Soon will be listed here.

Abstract

Small integral membrane protein of the lysosome/late endosome (SIMPLE) is a 161-amino acid cellular protein that contains a characteristic C-terminal domain known as the SIMPLE-like domain (SLD), which is well conserved among species. Several studies have demonstrated that SIMPLE localizes to the trans-Golgi network (TGN), early endosomes, lysosomes, multivesicular bodies, aggresomes and the plasma membrane. However, the amino acid regions responsible for its subcellular localization have not yet been identified. The SLD resembles the FYVE domain, which binds phosphatidylinositol (3)-phosphate (PI3P) and determines the subcellular localization of FYVE domain-containing proteins.

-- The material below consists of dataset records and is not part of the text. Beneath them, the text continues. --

10. Fe(II):oxygen oxidoreductase; (reversible) (R00078_REV_EXP_3), EC 1.16.3.1
   2 H2O, water + 4 Fe3+ + 0.361638 prot_Q9LYN2 => O2, oxygen + 4 H+, proton + 4 Fe2+  (chloroplast)
   Genes: At3g56090
   Rhea 11148, 11149; KEGG R00078; MetaNetX MNXR99561

11. magnesium-protoporphyrin IX monomethyl ester (oxidative) cyclase (MgPPOR_h3), EC 1.14.13.81
   Nicotinamide adenine dinucleotide phosphate - reduced + O2, oxygen + 13(1)-Oxo-magnesium-protoporphyrin IX 13-monomethyl ester + 1.24699 prot_G00744 => 2 H2O, water + Nicotinamide adenine dinucleotide phosphate + Divinylprotochlorophyllide  (chloroplast)
   Genes: ATKyr_1_3G51990
   KEGG R06267; MetaNetX MNXR145689

12. Fe(II):oxygen oxidoreductase; (reversible) (R00078_REV_EXP_4), EC 1.16.3.1
   2 H2O, water + 4 Fe3+ + 0.353373 prot_Q39101 => O2, oxygen + 4 H+, proton + 4 Fe2+  (chloroplast)
   Genes: At5g01600
   Rhea 11148, 11149; KEGG R00078; MetaNetX MNXR99561

13. Fe(II):oxygen oxidoreductase; (R00078_EXP_1), EC 1.16.3.1
   O2, oxygen + 4 H+, proton + 4 Fe2+ + 2.0623 prot_Q9S756 => 2 H2O, water + 4 Fe3+  (chloroplast)
   Genes: At2g40300
   Rhea 11148, 11149; KEGG R00078; MetaNetX MNXR99561

14. uroporphyrinogen I synthetase d0 (UBIS_h), EC 2.5.1.61
   H2O, water + 4 Porphobilinogen + 37.9278 prot_G01528 => Hydroxymethylbilane + 4 Ammonia  (chloroplast)
   Genes: ATKyr_1_5G16970
   Rhea 13185, 13186; KEGG R00084; MetaNetX MNXR100658

15. URO-synthase_d0 (UROS_h), EC 4.2.1.75
   Hydroxymethylbilane + 0.00887047 prot_G00567 => H2O, water + Uroporphyrinogen_III  (chloroplast)
   Genes: ATKyr_1_2G27270
   Rhea 18965, 18966; KEGG R03165; MetaNetX MNXR105139

16. URO-synthase_d0 (reversible) (UROS_h_REV), EC 4.2.1.75
   H2O, water + Uroporphyrinogen_III + 0.00887047 prot_G00567 => Hydroxymethylbilane  (chloroplast)
   Genes: ATKyr_1_2G27270
   Rhea 18965, 18966; KEGG R03165; MetaNetX MNXR105139

17. uroporphyrinogen III decarboxylase d0 (UPPD_h_EXP_1), EC 4.1.1.37
   4 H+, proton + Uroporphyrinogen_III + 31.9444 prot_G00514 => Coproporphyrinogen_III + 4 CO2, carbon dioxide  (chloroplast)
   Genes: ATKyr_1_2G40930
   Rhea 19865, 19866; KEGG R03197; MetaNetX MNXR105140

18. uroporphyrinogen III decarboxylase d0 (UPPD_h_EXP_2), EC 4.1.1.37
   4 H+, proton + Uroporphyrinogen_III + 33.8906 prot_G00891 => Coproporphyrinogen_III + 4 CO2, carbon dioxide  (chloroplast)
   Genes: ATKyr_1_3G24050
   Rhea 19865, 19866; KEGG R03197; MetaNetX MNXR105140

19. Fe(II):oxygen oxidoreductase; (R00078_EXP_2), EC 1.16.3.1
   O2, oxygen + 4 H+, proton + 4 Fe2+ + 2.01606 prot_Q9SRL5 => 2 H2O, water + 4 Fe3+  (chloroplast)
   Genes: At3g11050
   Rhea 11148, 11149; KEGG R00078; MetaNetX MNXR99561

20. Fe(II):oxygen oxidoreductase; (R00078_EXP_3), EC 1.16.3.1
   O2, oxygen + 4 H+, proton + 4 Fe2+ + 2.04866 prot_Q9LYN2 => 2 H2O, water + 4 Fe3+  (chloroplast)
   Genes: At3g56090
   Rhea 11148, 11149; KEGG R00078; MetaNetX MNXR99561

21. Fe(II):oxygen oxidoreductase; (R00078_EXP_4), EC 1.16.3.1
   O2, oxygen + 4 H+, proton + 4 Fe2+ + 2.00185 prot_Q39101 => 2 H2O, water + 4 Fe3+  (chloroplast)
   Genes: At5g01600
   Rhea 11148, 11149; KEGG R00078; MetaNetX MNXR99561

22. protoporphyrinogen-IX:oxygen oxidoreductase (R03222), EC 1.3.3.4
   3 O2, oxygen + Protoporphyrinogen_IX + 2.22292 prot_G01128 => 3 Hydrogen peroxide + Protoporphyrin  (chloroplast)
   Genes: ATKyr_1_4G12060
   Rhea 25576, 25577; KEGG R03222; MetaNetX MNXR195547

23. protoheme ferro-lyase (protoporphyrin-forming) (R00310_EXP_1), EC 4.98.1.1
   Protoporphyrin + Fe2+ + 183.091 prot_O04921 => Heme + 2 H+, proton  (chloroplast)
   Genes: At2g30390
   Rhea 22584, 22585; KEGG R00310; MetaNetX MNXR99471

24. protoheme ferro-lyase (protoporphyrin-forming) (reversible) (R00310_REV_EXP_1), EC 4.98.1.1
   Heme + 2 H+, proton + 0.0271164 prot_O04921 => Protoporphyrin + Fe2+  (chloroplast)
   Genes: At2g30390
   Rhea 22584, 22585; KEGG R00310; MetaNetX MNXR99471

25. protoheme ferro-lyase (protoporphyrin-forming) (R00310_EXP_2), EC 4.98.1.1
   Protoporphyrin + Fe2+ + 40.071 prot_P42043 => Heme + 2 H+, proton  (chloroplast)
   Genes: At5g26030
   Rhea 22584, 22585; KEGG R00310; MetaNetX MNXR99471

26. protoheme ferro-lyase (protoporphyrin-forming) (reversible) (R00310_REV_EXP_2), EC 4.98.1.1
   Heme + 2 H+, proton + 0.02492 prot_P42043 => Protoporphyrin + Fe2+  (chloroplast)
   Genes: At5g26030
   Rhea 22584, 22585; KEGG R00310; MetaNetX MNXR99471

27. chlorophyllide_b_reductase_d0 (reversible) (ChlPLbR_h3_REV), EC 1.1.1.294
   Nicotinamide adenine dinucleotide - reduced + H+, proton + Chlorophyllide_b + 0.00184624 prot_G01309 => 7(1)-Hydroxychlorophyllide_a + Nicotinamide adenine dinucleotide  (chloroplast)
   Genes: ATKyr_1_5G13660
   KEGG R08914; MetaNetX MNXR191337

28. chlorophyllide b reductase d0 (ChlPLbR_h3), EC 1.1.1.294
   7(1)-Hydroxychlorophyllide_a + Nicotinamide adenine dinucleotide + 193.752 prot_G01309 => Nicotinamide adenine dinucleotide - reduced + H+, proton + Chlorophyllide_b  (chloroplast)
   Genes: ATKyr_1_5G13660
   KEGG R08914; MetaNetX MNXR191337

29. chlorophyllide_b_reductase_d0 (reversible) (ChlPLbR_h4_REV), EC 1.1.1.294
   Nicotinamide adenine dinucleotide phosphate - reduced + H+, proton + Chlorophyllide_b + 232.397 prot_G01309 => Nicotinamide adenine dinucleotide phosphate + 7(1)-Hydroxychlorophyllide_a  (chloroplast)
   Genes: ATKyr_1_5G13660
   KEGG R08915; MetaNetX MNXR191339

30. chlorophyllide b reductase d0 (ChlPLbR_h4), EC 1.1.1.294
   Nicotinamide adenine dinucleotide phosphate + 7(1)-Hydroxychlorophyllide_a + 154.239 prot_G01309 => Nicotinamide adenine dinucleotide phosphate - reduced + H+, proton + Chlorophyllide_b  (chloroplast)
   Genes: ATKyr_1_5G13660
   KEGG R08915; MetaNetX MNXR191339

31. chlorophyll synthase (ChlS_h1), EC 2.5.1.62
   H+, proton + Chlorophyllide a + [PR010401] Phytyl_diphosphate + 0.00490092 prot_G00836 => Diphosphate, Pyrophosphate + [PR010401] Chlorophyll_a  (chloroplast)
   Genes: ATKyr_1_3G47040
   KEGG R06284; MetaNetX MNXR192198

32. chlorophyll synthase (reversible) (ChlS_h1_REV), EC 2.5.1.62
   Diphosphate, Pyrophosphate + [PR010401] Chlorophyll_a + 0.00490092 prot_G00836 => H+, proton + Chlorophyllide a + [PR010401] Phytyl_diphosphate  (chloroplast)
   Genes: ATKyr_1_3G47040
   KEGG R06284; MetaNetX MNXR192198

33. chlorophyll synthase (ChlS_h2), EC 2.5.1.62
   2 H+, proton + [PR010401] Phytyl_diphosphate + Chlorophyllide_b + 0.00490092 prot_G00836 => Diphosphate, Pyrophosphate + [PR010401] Chlorophyll_b  (chloroplast)
   Genes: ATKyr_1_3G47040
   KEGG R09067; MetaNetX MNXR153196

34. chlorophyll synthase (reversible) (ChlS_h2_REV), EC 2.5.1.62
   Diphosphate, Pyrophosphate + [PR010401] Chlorophyll_b + 0.00490092 prot_G00836 => 2 H+, proton + [PR010401] Phytyl_diphosphate + Chlorophyllide_b  (chloroplast)
   Genes: ATKyr_1_3G47040
   KEGG R09067; MetaNetX MNXR153196

35. Chlorophyllide-a:NADP+ 7,8-oxidoreductase (reversible) (R03845_REV_EXP_1), EC 1.3.1.33
   Nicotinamide adenine dinucleotide phosphate - reduced + H+, proton + Protochlorophyllide + 60.8468 prot_G00955 => Nicotinamide adenine dinucleotide phosphate + Chlorophyllide a  (chloroplast)
   Genes: ATKyr_1_4G34700
   KEGG R03845; MetaNetX MNXR148407

36. Chlorophyllide-a:NADP+ 7,8-oxidoreductase (R03845_EXP_1), EC 1.3.1.33
   Nicotinamide adenine dinucleotide phosphate + Chlorophyllide a + 173.099 prot_G00955 => Nicotinamide adenine dinucleotide phosphate - reduced + H+, proton + Protochlorophyllide  (chloroplast)
   Genes: ATKyr_1_4G34700
   KEGG R03845; MetaNetX MNXR148407

37. Chlorophyllide-a:NADP+ 7,8-oxidoreductase (reversible) (R03845_REV_EXP_2), EC 1.3.1.33
   Nicotinamide adenine dinucleotide phosphate - reduced + H+, proton + Protochlorophyllide + 61.5135 prot_G01524 => Nicotinamide adenine dinucleotide phosphate + Chlorophyllide a  (chloroplast)
   Genes: ATKyr_1_5G53080
   KEGG R03845; MetaNetX MNXR148407
Pimeloyl-ACP biosynthesis, BioC-BioH pathway, malonyl-ACP => pimeloyl-ACP (module M00572, complete in this genome):
1) Malonyl-[acyl-carrier protein] => Malonyl-[acp] methyl ester. S-Adenosyl-L-methionine + Malonyl-[acyl-carrier protein] <=> S-Adenosyl-L-homocysteine + Malonyl-[acp] methyl ester (R09543, EC 2.1.1.197). Catalysed by malonyl-CoA O-methyltransferase: bioC (E2348C_0729).
2) Malonyl-[acp] methyl ester => 3-Ketoglutaryl-[acp] methyl ester. Malonyl-[acp] methyl ester + Malonyl-[acyl-carrier protein] <=> 3-Ketoglutaryl-[acp] methyl ester + CO2 + Acyl-carrier protein (R10115, EC 2.3.1.179, 2.3.1.41). Catalysed by 3-oxoacyl-[acyl-carrier-protein] synthase I: fabB (E2348C_2463); 3-oxoacyl-[acyl-carrier-protein] synthase II: fabF (E2348C_1187).
3) 3-Ketoglutaryl-[acp] methyl ester => 3-Hydroxyglutaryl-[acp] methyl ester. 3-Ketoglutaryl-[acp] methyl ester + NADPH + H+ <=> 3-Hydroxyglutaryl-[acp] methyl ester + NADP+ (R10116, EC 1.1.1.100). Catalysed by 3-oxoacyl-[acyl-carrier protein] reductase: fabG (E2348C_1185).
4) 3-Hydroxyglutaryl-[acp] methyl ester => Enoylglutaryl-[acp] methyl ester. 3-Hydroxyglutaryl-[acp] methyl ester <=> Enoylglutaryl-[acp] methyl ester + H2O (R10117, EC 4.2.1.59). Catalysed by 3-hydroxyacyl-[acyl-carrier-protein] dehydratase: fabZ (E2348C_0185).
5) Enoylglutaryl-[acp] methyl ester => Glutaryl-[acp] methyl ester. Enoylglutaryl-[acp] methyl ester + NADPH + H+ <=> Glutaryl-[acp] methyl ester + NADP+ (R10118, EC 1.3.1.10). Catalysed by enoyl-[acyl-carrier protein] reductase I: fabI (E2348C_1482).
6) Glutaryl-[acp] methyl ester => 3-Ketopimeloyl-[acp] methyl ester. Glutaryl-[acp] methyl ester + Malonyl-[acyl-carrier protein] <=> 3-Ketopimeloyl-[acp] methyl ester + CO2 + Acyl-carrier protein (R10119, EC 2.3.1.179, 2.3.1.41). Catalysed by 3-oxoacyl-[acyl-carrier-protein] synthase I: fabB; 3-oxoacyl-[acyl-carrier-protein] synthase II: fabF.
7) 3-Ketopimeloyl-[acp] methyl ester => 3-Hydroxypimeloyl-[acp] methyl ester. 3-Ketopimeloyl-[acp] methyl ester + NADPH + H+ <=> 3-Hydroxypimeloyl-[acp] methyl ester + NADP+ (R10120, EC 1.1.1.100). Catalysed by 3-oxoacyl-[acyl-carrier protein] reductase: fabG.
8) 3-Hydroxypimeloyl-[acp] methyl ester => Enoylpimeloyl-[acp] methyl ester. 3-Hydroxypimeloyl-[acp] methyl ester <=> Enoylpimeloyl-[acp] methyl ester + H2O (R10121, EC 4.2.1.59). Catalysed by 3-hydroxyacyl-[acyl-carrier-protein] dehydratase: fabZ.
9) Enoylpimeloyl-[acp] methyl ester => Pimeloyl-[acyl-carrier protein] methyl ester. Enoylpimeloyl-[acp] methyl ester + NADPH + H+ <=> Pimeloyl-[acyl-carrier protein] methyl ester + NADP+ (R10122, EC 1.3.1.10). Catalysed by enoyl-[acyl-carrier protein] reductase I: fabI.
10) Pimeloyl-[acyl-carrier protein] methyl ester => Pimeloyl-[acyl-carrier protein]. Pimeloyl-[acyl-carrier protein] methyl ester + H2O <=> Pimeloyl-[acyl-carrier protein] + Methanol (R09725, EC 3.1.1.85). Catalysed by pimeloyl-[acyl-carrier protein] methyl ester esterase: bioH (E2348C_3657).
One subsystem of iCN718 strain model 470.2671, a genome-scale metabolic model of Acinetobacter baumannii strain 470.2671: 3 reactions and 1 gene.

1. L-alanine transport via ABC system
   L-Alanine [extracellular space] + ATP C10H12N5O13P3 [cytosol] + H2O [cytosol] => ADP C10H12N5O10P2 [cytosol] + L-Alanine [cytosol] + H+ [cytosol] + Phosphate [cytosol]

2. L alanine reversible transport via proton symport
   L-Alanine [extracellular space] + H+ [extracellular space] => L-Alanine [cytosol] + H+ [cytosol]

3. Alanine-Sodium symporter
   L-Alanine [extracellular space] + Sodium [extracellular space] => L-Alanine [cytosol] + Sodium [cytosol]
   Genes: ABAYE0689

Subsystem: ALA transport
One subsystem of AGORA2 Enterococcus faecalis Merz151, a genome-scale metabolic model of Enterococcus faecalis Merz151, version 2.01: 9 reactions and 6 genes.

1. Myo-Inositol 1-Phosphatase, EC 3.1.3.25
   H2O + 1D-myo-inositol 1-phosphate(2-) → myo-inositol + phosphate  (cytosol)
   Genes: WOE_RS15100
   Rhea 27673; KEGG R01185; MetaNetX MNXR101570

2. inositol 2 dehydrogenase, EC 1.1.1.18
   myo-inositol + NAD+ → 2-Inosose + H+ + NADH  (cytosol)
   Genes: WOE_RS14345
   MetaNetX MNXR3109

3. 2-Inosose dehydratase, EC 4.2.1.44
   2-Inosose → D-2,3-Diketo 4-deoxy-epi-inositol + H2O  (cytosol)
   Genes: WOE_RS14340
   MetaNetX MNXR73960

4. D-2,3-Diketo 4-deoxy-epi-inositol dehydratase, EC 3.7.1
   D-2,3-Diketo 4-deoxy-epi-inositol + H2O → 2-deoxy-5-keto-D-gluconic acid + H+  (cytosol)
   Genes: WOE_RS14365
   MetaNetX MNXR87216

5. 5-deoxy-glucuronate isomerase (EC 5.3.1.-), EC 5.3.1.30
   5-Deoxy glucuronic acid ⇌ 2-deoxy-5-keto-D-gluconic acid  (cytosol)
   Genes: WOE_RS14360
   MetaNetX MNXR18179

6. 2-Deoxy-5-Keto-D-gluconate kinase, EC 2.7.1.92
   ATP + 2-deoxy-5-keto-D-gluconic acid → ADP + 6-phosphonato-5-dehydro-2-deoxy-D-gluconate(3-) + H+  (cytosol)
   Genes: WOE_RS14370 and WOE_RS14360
   MetaNetX MNXR8291

7. D-2,3-Dikety 4-deoxy-epi-inisitol dehydratase, EC 3.7.1.22
   D-2,3-Diketo 4-deoxy-epi-inositol + H2O → 5-Deoxy glucuronic acid + H+  (cytosol)
   Genes: WOE_RS14365
   MetaNetX MNXR75503

8. Myo-Inositol 3-Phosphatase, EC 3.1.3.25
   H2O + 1D-myo-inositol 3-phosphate(2-) → myo-inositol + phosphate  (cytosol)
   Genes: WOE_RS15100
   Rhea 30742; KEGG R01187; MetaNetX MNXR101574

9. Myo-Inositol 4-Phosphatase, EC 3.1.3.25
   H2O + 1D-myo-inositol 4-phosphate(2-) → myo-inositol + phosphate  (cytosol)
   Genes: WOE_RS15100
   Rhea 30738; KEGG R01186; MetaNetX MNXR101579

Subsystem: Inositol phosphate metabolism
# Fructose and mannose metabolism - Vibrio coralliilyticus OCN014
KEGG pathway vct00051
Organism: Vibrio coralliilyticus OCN014 (Prokaryotes > Bacteria > other Gammaproteobacteria > Vibrio)
Only part of this genome's gene assignments is listed here.
Class: Metabolism > Carbohydrate metabolism

[Reactions]
- D-Mannose 6-phosphate <=> D-Mannose 1-phosphate (R01818, EC 5.4.2.8). Catalysed by phosphomannomutase: JV59_23485.
- D-Fructose 6-phosphate => D-Fructose 1,6-bisphosphate. ATP + D-Fructose 6-phosphate <=> ADP + D-Fructose 1,6-bisphosphate (R00756, EC 2.7.1.11). Catalysed by 6-phosphofructokinase 1: JV59_00150.
- D-Fructose 1,6-bisphosphate => D-Fructose 6-phosphate. D-Fructose 1,6-bisphosphate + H2O <=> D-Fructose 6-phosphate + Orthophosphate (R00762, EC 3.1.3.11). Catalysed by fructose-1,6-bisphosphatase II: JV59_38400; fructose-1,6-bisphosphatase I: JV59_26230.
- D-Fructose 1,6-bisphosphate <=> D-Glyceraldehyde 3-phosphate. D-Fructose 1,6-bisphosphate <=> Glycerone phosphate + D-Glyceraldehyde 3-phosphate (R01068, EC 4.1.2.13). Catalysed by fructose-bisphosphate aldolase, class II: JV59_01070, JV59_29615.
- D-Glyceraldehyde 3-phosphate <=> Glycerone phosphate (R01015, EC 5.3.1.1). Catalysed by triosephosphate isomerase (TIM): JV59_00190.
- D-Fructose 1-phosphate <=> Glycerone phosphate + D-Glyceraldehyde (R02568, EC 4.1.2.13). Catalysed by fructose-bisphosphate aldolase, class II: JV59_01070, JV59_29615.
- D-Fructose 1-phosphate => D-Fructose 1,6-bisphosphate. ATP + D-Fructose 1-phosphate <=> ADP + D-Fructose 1,6-bisphosphate (R13203, EC 2.7.1.56). Catalysed by 1-phosphofructokinase: fruK (JV59_18975).
- D-Fructose => D-Fructose 1-phosphate. Protein N(pi)-phospho-L-histidine + D-Fructose <=> Protein histidine + D-Fructose 1-phosphate (R03232, EC 2.7.1.202). Catalysed by fructose PTS system EIIA component: JV59_22015; fructose PTS system EIIBC or EIIC component: JV59_22030.
One subsystem of 712411.0 (lanl/friendlyNets), a genome-scale metabolic model of Olsenella sp. oral taxon 807: 8 reactions and 4 genes.
The model file names no subsystems; reactions are grouped by the subsystem or pathway that their identifiers have in BiGG, VMH, KEGG or MetaCyc.

1. 2-amino-4-hydroxy-6-hydroxymethyl-7,8-dihydropteridine-diphosphate:4-aminobenzoate 2-amino-4-hydroxydihydropteridine-6-methenyltransferase, EC 2.5.1.15
   ABEE + 2-Amino-4-hydroxy-6-hydroxymethyl-7-8-dihydropteridinediphosphate -> PPi + H+ + Dihydropteroate  (cytosol)
   Genes: WP_050341254.1

2. 2-amino-4-hydroxy-6-hydroxymethyl-7,8-dihydropteridine:4-aminobenzoate 2-amino-4-hydroxydihydropteridine-6-methenyltransferase, EC 2.5.1.15
   6-hydroxymethyl dihydropterin + ABEE <-> H2O + Dihydropteroate  (cytosol)
   Genes: WP_050341254.1

3. 7,8-dihydropteroate:L-glutamate ligase (ADP-forming), EC 6.3.2.12, 6.3.2.17
   ATP + L-Glutamate + Dihydropteroate -> ADP + Phosphate + H+ + Dihydrofolate  (cytosol)
   Genes: WP_050340449.1 and WP_050340449.1

4. GTP 8,9-hydrolase, EC 3.5.4.16
   H2O + GTP -> Formamidopyrimidine nucleoside triphosphate  (cytosol)
   Genes: WP_083443874.1

5. formamidopyrimidine nucleoside triphosphate amidohydrolase, EC 3.5.4.16
   Formamidopyrimidine nucleoside triphosphate + H2O <-> 2,5-Diaminopyrimidine nucleoside triphosphate + Formate + H+  (cytosol)
   Genes: WP_083443874.1

6. 2,5-Diaminopyrimidine nucleoside triphosphate mutase, EC 3.5.4.16
   2,5-Diaminopyrimidine nucleoside triphosphate <-> 2,5-Diamino-6-(5'-triphosphoryl-3',4'-trihydroxy-2'-oxopentyl)- amino-4-oxopyrimidine  (cytosol)
   Genes: WP_083443874.1 or WP_050342243.1

7. 2-Amino-4-hydroxy-6-(erythro-1,2,3-trihydroxypropyl) dihydropteridine triphosphate hydrolase, EC 3.5.4.16
   2,5-Diamino-6-(5'-triphosphoryl-3',4'-trihydroxy-2'-oxopentyl)- amino-4-oxopyrimidine -> 7,8-Dihydroneopterin 3'-triphosphate + H2O  (cytosol)
   Genes: WP_083443874.1

8. Tetrahydrofolate:L-glutamate gamma-ligase (ADP-forming), EC 6.3.2.17
   ATP + L-Glutamate + Tetrahydrofolate -> THF-L-glutamate + ADP + Phosphate + H+  (cytosol)
   Genes: WP_050340449.1

Subsystem: Folate biosynthesis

In the present study, we have found that SIMPLE binds specifically to PI4P through its SLD. SIMPLE co-localized with PI4P and Rab11, a marker for recycling endosomes (REs, organelles enriched in PI4P) in both the IMS32 mouse Schwann cell line and Hela cells. Sucrose density-gradient centrifugation revealed that SIMPLE co-fractionated with syntaxin-6 (a TGN marker) and Rab11. We have also found that SIMPLE knockdown impeded recycling of transferrin and of transferrin receptor. Our overall results indicate that SIMPLE may regulate protein trafficking physiologically by localizing to the TGN and/or REs by binding PI4P.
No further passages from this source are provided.